During a panel discussion in suburban Maywood last month, area lawmakers addressed the possible consequences of the state’s recent gambling expansion and legalization of recreational marijuana, with many pointing out the significant increase in funds for mental health and addiction treatment services.
“We were all concerned that we have a gambling safe passage, if you will, that’s properly funded,” said Senate Majority Leader Kimberly Lightford (4th) during the panel discussion held Aug. 30 outside of Way Back Inn, an addiction recovery treatment facility. The talk was part of Way Back Inn’s Legislative Open House.
“We wanted to make sure that those who are gamblers can get the help that’s needed if it gets out of control,” said Lighford, whose district includes parts of the West Side.
State Rep. Emanuel “Chris” Welch (4th) said that lawmakers evaluated addiction rates in states that had already legalized recreational cannabis before Illinois took the step to do so.

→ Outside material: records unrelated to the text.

glutamine synthetase (uaaGgla) | ATP + Ammonium + Undecaprenyl-diphospho-N-acetylmuramoyl-(N-acetylglucosamine)-L-alanyl-gamma-D-glutamyl-L-lysyl-D-alanyl-D-alanine => ADP + H+ + Phosphate + Undecaprenyl-diphospho-N-acetylmuramoyl-(N-acetylglucosamine)-L-alanyl-D-isoglutaminyl-L-lysyl-D-alanyl-D-alanine | cytoplasm | 6.3.1.2, 6.3.5.- | TM_0943 | -
Peptidoglycan subunit synthesis | Undecaprenyl-diphospho-N-acetylmuramoyl-(N-acetylglucosamine)-L-alanyl-gamma-D-glutamyl-L-lysyl-D-alanyl-D-alanine => H+ + Peptidoglycan subunit of Thermotoga maritima + Undecaprenyl diphosphate | cytoplasm | - | - | -
undecaprenyl-diphosphatase | H2O + Undecaprenyl diphosphate => H+ + Phosphate + Undecaprenyl phosphate | cytoplasm | - | - | -
5'-nucleotidase (UMP) | H2O + UMP => Phosphate + Uridine | cytoplasm | 3.1.3.5 | TM_1662 or TM_1878 | -
uridine kinase (ATP:Uridine) | ATP + Uridine => ADP + H+ + UMP | cytoplasm | 2.7.1.213, 2.7.1.48 | TM_0751 | -
uridylate kinase (UMP) | ATP + UMP => ADP + UDP | cytoplasm | - | TM_1443 | -
uridine kinase (GTP:Uridine) | GTP + Uridine => GDP + H+ + UMP | cytoplasm | 2.7.1.48 | TM_0751 | -
phosphotransacetylase | Acetyl-CoA + Phosphate <=> Acetyl phosphate + Coenzyme A | cytoplasm | 2.3.1.8 | TM_1130 | -
glucosamine-6-phosphate deaminase reversible | D-Glucosamine 6-phosphate + H2O <=> D-Fructose 6-phosphate + Ammonium | cytoplasm | 3.5.99.6 | TM_0813 | -
glutamine-fructose-6-phosphate transaminase | D-Fructose 6-phosphate + L-Glutamine => D-Glucosamine 6-phosphate + L-Glutamate | cytoplasm | 2.6.1.16 | TM_0148 | -
phosphoglucosamine mutase | D-Glucosamine 6-phosphate => D-Glucosamine 1-phosphate | cytoplasm | - | TM_0184 | -
glucosamine-1-phosphate N-acetyltransferase | Acetyl-CoA + D-Glucosamine 1-phosphate => N-Acetyl-D-glucosamine 1-phosphate + Coenzyme A + H+ | cytoplasm | 2.3.1.157, 2.3.1.4 | TM_1629 | -
UDP-N-acetylglucosamine diphosphorylase | N-Acetyl-D-glucosamine 1-phosphate + H+ + UTP => Diphosphate + UDP-N-acetyl-D-glucosamine | cytoplasm | 2.7.7.23 | TM_1629 | -
UDP-N-acetylglucosamine 1-carboxyvinyltransferase reversible | Phosphoenolpyruvate + UDP-N-acetyl-D-glucosamine <=> Phosphate + UDP-N-acetyl-3-O-(1-carboxyvinyl)-D-glucosamine | cytoplasm | 2.5.1.7 | TM_0108 | -
UDP-N-acetylenolpyruvoylglucosamine reductase | H+ + Nicotinamide adenine dinucleotide phosphate - reduced + UDP-N-acetyl-3-O-(1-carboxyvinyl)-D-glucosamine => Nicotinamide adenine dinucleotide phosphate + UDP-N-acetylmuramate | cytoplasm | 1.3.1.98 | TM_1714 | -
UDP-N-acetylmuramoyl-L-alanine synthetase | L-Alanine + ATP + UDP-N-acetylmuramate => ADP + H+ + Phosphate + UDP-N-acetylmuramoyl-L-alanine | cytoplasm | 6.3.2.8 | TM_0231 | -
UDP-N-acetylmuramoyl-L-alanyl-D-glutamate synthetase | ATP + D-Glutamate + UDP-N-acetylmuramoyl-L-alanine => ADP + H+ + Phosphate + UDP-N-acetylmuramoyl-L-alanyl-D-glutamate | cytoplasm | 6.3.2.9 | TM_0234 | -
N-acetylglutamate synthase | Acetyl-CoA + L-Glutamate => N-Acetyl-L-glutamate + Coenzyme A + H+ | cytoplasm | 2.3.1.1 | TM_1783 | -
acetylglutamate kinase | N-Acetyl-L-glutamate + ATP => N-Acetyl-L-glutamyl 5-phosphate + ADP | cytoplasm | 2.7.2.8 | TM_1784 | -
N-acetyl-g-glutamyl-phosphate reductase | N-Acetyl-L-glutamate 5-semialdehyde + Nicotinamide adenine dinucleotide phosphate + Phosphate <=> N-Acetyl-L-glutamyl 5-phosphate + H+ + Nicotinamide adenine dinucleotide phosphate - reduced | cytoplasm | 1.2.1.38 | TM_1782 | -
ornithine transacetylase | N2-Acetyl-L-ornithine + L-Glutamate <=> N-Acetyl-L-glutamate + Ornithine | cytoplasm | 2.3.1.35 | TM_1783 | -
ornithine carbamoyltransferase | Carbamoyl phosphate + Ornithine <=> L-Citrulline + H+ + Phosphate | cytoplasm | 2.1.3.3 | TM_1097 | -
argininosuccinate synthase, reversible | L-Aspartate + ATP + L-Citrulline <=> AMP + N(omega)-(L-Arginino)succinate + H+ + Diphosphate | cytoplasm | - | TM_1780 | -
argininosuccinate lyase | N(omega)-(L-Arginino)succinate <=> L-Arginine + Fumarate | cytoplasm | 4.3.2.1 | TM_1781 | -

“That’s why future budgets will call for increased funding and mental health dollars,” Welch said.
Lightford said that 20 percent of all future tax revenues the state generates from the legalization of marijuana will go toward substance abuse and mental health services. And that’s not including the funding that the state allocated in its most recent budget.
“It was more support that went into mental health and substance abuse in this budget than I’ve seen in a very long time,” Lightford said of the new state budget, which the Senate approved and Gov. J.B. Pritzker signed in June.
The new budget allocates “$39 million for addiction treatment and prevention and $43 million for mental health services — which represents increases in 18% and 13%, respectively,” according to NPR. “The money will be made available to service providers through grant programs administered by the Illinois Department of Human Services.”
Illinois Department of Human Services Secretary Grace B. Hou was in attendance at the Legislative Open House in Maywood on Aug. 30.
“We know that people who suffer from mental health issues are inclined to have gambling issues as well, so one of the things we’re doing at DHS is, for the first time, a thorough study of gambling disorders across the state,” she said. “Up until recently, we’ve put very little money behind gambling disorder services and we need to dramatically change that, but we want to do that with the right kind of data and research to back us up.”
Welch said that the state allocates in the recent budget $2 million for clients in institutional settings like the Way Back Inn. The state has also expanded treatment options for residents dealing with gambling disorders, said Way Back Inn officials.
“The state has recently given us the option of being able to serve gambling disorder clients in our extended residential care facility,” said Anita Pindiur, the executive director of the Way Back Inn, which in addition to the Maywood facility, also has extended care facilities in Forest Park, Melrose Park and Oak Park.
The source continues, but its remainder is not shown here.